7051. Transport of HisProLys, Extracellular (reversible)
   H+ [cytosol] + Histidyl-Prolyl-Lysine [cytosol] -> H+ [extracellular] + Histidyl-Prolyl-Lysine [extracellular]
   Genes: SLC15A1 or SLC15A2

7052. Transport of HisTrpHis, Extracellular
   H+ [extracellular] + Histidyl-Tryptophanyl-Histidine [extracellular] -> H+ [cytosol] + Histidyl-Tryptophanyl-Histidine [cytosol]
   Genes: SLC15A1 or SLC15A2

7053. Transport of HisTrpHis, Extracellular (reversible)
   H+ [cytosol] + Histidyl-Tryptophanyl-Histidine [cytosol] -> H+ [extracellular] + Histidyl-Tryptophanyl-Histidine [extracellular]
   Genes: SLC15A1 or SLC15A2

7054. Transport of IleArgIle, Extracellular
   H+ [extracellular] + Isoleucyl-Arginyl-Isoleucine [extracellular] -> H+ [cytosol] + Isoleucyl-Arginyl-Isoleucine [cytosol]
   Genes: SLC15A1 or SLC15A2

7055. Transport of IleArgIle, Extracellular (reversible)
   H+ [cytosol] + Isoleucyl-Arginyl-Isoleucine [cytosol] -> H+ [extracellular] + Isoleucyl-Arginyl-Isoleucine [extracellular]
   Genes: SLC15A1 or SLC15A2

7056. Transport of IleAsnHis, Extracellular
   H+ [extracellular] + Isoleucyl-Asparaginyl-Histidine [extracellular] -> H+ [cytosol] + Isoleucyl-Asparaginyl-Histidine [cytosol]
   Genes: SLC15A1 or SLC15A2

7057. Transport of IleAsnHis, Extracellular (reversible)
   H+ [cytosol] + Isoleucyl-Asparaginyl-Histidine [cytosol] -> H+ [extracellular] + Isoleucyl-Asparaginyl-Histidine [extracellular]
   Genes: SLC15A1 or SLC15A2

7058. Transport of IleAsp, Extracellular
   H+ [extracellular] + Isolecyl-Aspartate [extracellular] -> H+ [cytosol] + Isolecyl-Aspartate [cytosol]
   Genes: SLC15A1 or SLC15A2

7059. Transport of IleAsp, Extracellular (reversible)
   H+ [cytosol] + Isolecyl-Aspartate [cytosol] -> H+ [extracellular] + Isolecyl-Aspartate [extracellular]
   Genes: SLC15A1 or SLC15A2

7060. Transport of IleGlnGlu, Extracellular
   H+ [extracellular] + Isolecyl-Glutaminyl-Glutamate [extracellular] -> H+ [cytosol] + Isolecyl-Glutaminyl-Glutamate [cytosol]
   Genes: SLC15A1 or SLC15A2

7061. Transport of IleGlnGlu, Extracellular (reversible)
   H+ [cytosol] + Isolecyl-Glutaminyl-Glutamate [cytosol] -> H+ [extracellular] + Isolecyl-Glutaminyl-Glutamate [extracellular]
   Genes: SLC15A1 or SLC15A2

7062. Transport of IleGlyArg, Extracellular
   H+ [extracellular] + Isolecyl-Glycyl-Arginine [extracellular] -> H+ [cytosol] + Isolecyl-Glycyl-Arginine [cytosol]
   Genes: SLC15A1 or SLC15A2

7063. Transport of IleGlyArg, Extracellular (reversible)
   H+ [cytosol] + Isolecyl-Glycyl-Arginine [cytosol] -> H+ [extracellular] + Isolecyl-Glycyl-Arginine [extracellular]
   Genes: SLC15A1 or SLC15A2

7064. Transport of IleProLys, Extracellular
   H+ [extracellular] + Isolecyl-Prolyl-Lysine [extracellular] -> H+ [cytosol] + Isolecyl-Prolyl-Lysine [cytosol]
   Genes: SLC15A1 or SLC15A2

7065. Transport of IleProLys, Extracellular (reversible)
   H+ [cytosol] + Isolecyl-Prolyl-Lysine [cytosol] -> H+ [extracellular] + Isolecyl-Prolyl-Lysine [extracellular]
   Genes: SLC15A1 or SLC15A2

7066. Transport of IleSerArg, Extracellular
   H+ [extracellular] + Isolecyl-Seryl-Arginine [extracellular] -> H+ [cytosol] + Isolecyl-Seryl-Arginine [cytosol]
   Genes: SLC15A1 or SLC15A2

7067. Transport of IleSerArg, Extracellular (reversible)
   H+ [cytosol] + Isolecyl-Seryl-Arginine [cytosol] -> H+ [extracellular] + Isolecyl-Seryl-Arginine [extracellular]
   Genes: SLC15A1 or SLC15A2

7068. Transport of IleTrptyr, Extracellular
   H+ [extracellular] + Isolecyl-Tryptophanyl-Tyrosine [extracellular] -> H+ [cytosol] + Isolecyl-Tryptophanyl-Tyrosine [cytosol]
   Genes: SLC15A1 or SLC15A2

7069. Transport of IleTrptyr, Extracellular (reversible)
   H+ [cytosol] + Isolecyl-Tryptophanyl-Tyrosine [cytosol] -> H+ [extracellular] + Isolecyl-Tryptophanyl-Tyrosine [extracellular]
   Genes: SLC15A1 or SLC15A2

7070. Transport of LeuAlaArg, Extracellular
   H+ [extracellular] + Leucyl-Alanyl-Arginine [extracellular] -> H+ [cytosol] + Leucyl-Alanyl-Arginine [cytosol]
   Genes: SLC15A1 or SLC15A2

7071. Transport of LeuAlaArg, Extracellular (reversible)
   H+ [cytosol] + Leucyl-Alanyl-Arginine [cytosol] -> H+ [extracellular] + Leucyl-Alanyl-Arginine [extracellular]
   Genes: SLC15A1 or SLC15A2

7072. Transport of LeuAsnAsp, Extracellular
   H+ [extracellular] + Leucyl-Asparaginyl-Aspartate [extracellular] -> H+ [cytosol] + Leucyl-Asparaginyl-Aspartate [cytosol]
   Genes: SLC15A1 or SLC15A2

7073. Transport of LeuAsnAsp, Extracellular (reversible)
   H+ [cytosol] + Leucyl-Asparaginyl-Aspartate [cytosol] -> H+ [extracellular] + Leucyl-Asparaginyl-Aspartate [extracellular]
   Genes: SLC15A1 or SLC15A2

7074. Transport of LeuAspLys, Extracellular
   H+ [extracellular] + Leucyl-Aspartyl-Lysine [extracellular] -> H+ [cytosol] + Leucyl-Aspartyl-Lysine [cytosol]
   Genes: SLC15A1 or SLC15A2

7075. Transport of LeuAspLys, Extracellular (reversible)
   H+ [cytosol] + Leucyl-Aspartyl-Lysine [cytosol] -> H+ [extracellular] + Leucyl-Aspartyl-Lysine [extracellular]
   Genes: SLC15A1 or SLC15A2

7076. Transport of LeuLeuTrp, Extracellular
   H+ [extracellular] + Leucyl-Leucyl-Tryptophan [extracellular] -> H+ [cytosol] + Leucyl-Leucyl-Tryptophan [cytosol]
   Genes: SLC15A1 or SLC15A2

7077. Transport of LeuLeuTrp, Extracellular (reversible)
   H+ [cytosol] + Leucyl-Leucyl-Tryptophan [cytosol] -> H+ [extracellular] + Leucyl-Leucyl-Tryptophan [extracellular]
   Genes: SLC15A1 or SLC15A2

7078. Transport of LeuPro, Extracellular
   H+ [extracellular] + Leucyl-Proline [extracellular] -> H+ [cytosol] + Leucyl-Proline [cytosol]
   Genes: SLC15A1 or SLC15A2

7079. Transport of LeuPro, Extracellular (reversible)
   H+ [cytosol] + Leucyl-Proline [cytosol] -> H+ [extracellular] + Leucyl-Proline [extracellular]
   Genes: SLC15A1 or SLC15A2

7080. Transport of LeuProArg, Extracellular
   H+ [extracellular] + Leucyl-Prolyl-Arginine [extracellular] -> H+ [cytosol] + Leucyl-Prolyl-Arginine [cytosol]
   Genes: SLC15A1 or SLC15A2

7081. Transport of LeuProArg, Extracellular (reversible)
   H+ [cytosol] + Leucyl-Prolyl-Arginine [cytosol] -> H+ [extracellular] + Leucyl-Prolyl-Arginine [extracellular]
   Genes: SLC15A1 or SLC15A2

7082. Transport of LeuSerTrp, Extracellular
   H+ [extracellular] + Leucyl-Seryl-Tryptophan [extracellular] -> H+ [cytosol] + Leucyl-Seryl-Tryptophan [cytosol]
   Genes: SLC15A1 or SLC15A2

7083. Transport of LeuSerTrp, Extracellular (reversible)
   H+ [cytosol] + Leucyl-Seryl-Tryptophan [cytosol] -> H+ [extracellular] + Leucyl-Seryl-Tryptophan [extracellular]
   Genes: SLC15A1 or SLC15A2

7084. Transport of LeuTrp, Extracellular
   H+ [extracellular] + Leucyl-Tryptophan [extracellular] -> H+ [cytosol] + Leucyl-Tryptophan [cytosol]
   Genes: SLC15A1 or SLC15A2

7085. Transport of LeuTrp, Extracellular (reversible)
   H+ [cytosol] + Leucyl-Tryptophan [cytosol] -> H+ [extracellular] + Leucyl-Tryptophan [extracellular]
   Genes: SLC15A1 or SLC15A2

## WHAT THE TASK REQUIRES:
Copy out each line of the data that includes the string "IleArgIle".

## TASK RESPONSE:
7054. Transport of IleArgIle, Extracellular
7055. Transport of IleArgIle, Extracellular (reversible)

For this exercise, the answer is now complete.